The beis hamidrash needs the freedom to explore, to question, to innovate. Without that creativity, Torah study becomes stale repetition. But practical halacha needs grounding in reality, in tradition, in evidence. Without that restraint, creative interpretation can spin off into fantasy.
The Sema brought the creativity of the yeshiva into printed halachic literature, and his work has enriched Torah study for centuries. The Bach insisted on practical restraint, and his caution has protected the integrity of the halachic tradition. Professor Soloveitchik’s conceptual questions have deepened our appreciation of the Rambam’s genius. Professor Kaplan’s historical research has shown us how that genius actually operated in the real world.

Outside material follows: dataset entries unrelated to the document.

MNXR164548: reaction in the MetaNetX namespace

Reaction: a [reduced DsbC protein] + a protein with incorrect disulfide bonds = an [oxidized DsbC protein] + a protein with reduced L-cysteine residues
Not balanced or not checked.
Compounds:
- a [reduced DsbC protein] (MNXM1134911; metacycM:a-reduced-DsbC-protein), C10H14N4O4S2*4, charge 0, SMILES [*]N[C@@H](CS)C(=O)N[C@@H]([*])C(=O)N[C@@H]([*])C(=O)N[C@@H](CS)C([*])=O
- a protein with incorrect disulfide bonds (MNXM21365; metacycM:Proteins-with-incorrect-disulfides)
- an [oxidized DsbC protein] (MNXM1134921; metacycM:an-oxidized-DsbC-protein), C10H12N4O4S2*4, charge 0, SMILES [*]N[C@H]1CSSC[C@@H](C([*])=O)NC(=O)[C@H]([*])NC(=O)[C@H]([*])NC1=O
- a protein with reduced L-cysteine residues (MNXM727801; metacycM:Protein-Red-Disulfides), C6H11N3O2S2*3, charge 0, SMILES [*]N[C@@H](CS)C(=O)N[*]N[C@@H](CS)C([*])=O

The same reaction in each source database:
- MetaCyc RXN-20016: a [reduced DsbC protein] + a protein with incorrect disulfide bonds => an [oxidized DsbC protein] + a protein with reduced L-cysteine residues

On this 20th of Teves, as we mark the yahrtzeit of the Rambam, may we merit to continue learning his Torah in depth.
The author can be reached at [email protected]

You wrote that Kaplan is alive but then write z”l. Assuming you meant to write that Soloveichik is alive. No need to post this comment you can just fix it.
Seems like bald men fighting over a comb
Out of interest. While am interesting article. Is there anyone in this generation that can interpret the Rambams purpose?
Surprised you don’t cite Twersky. Also, AFIK, both professors are very much alive.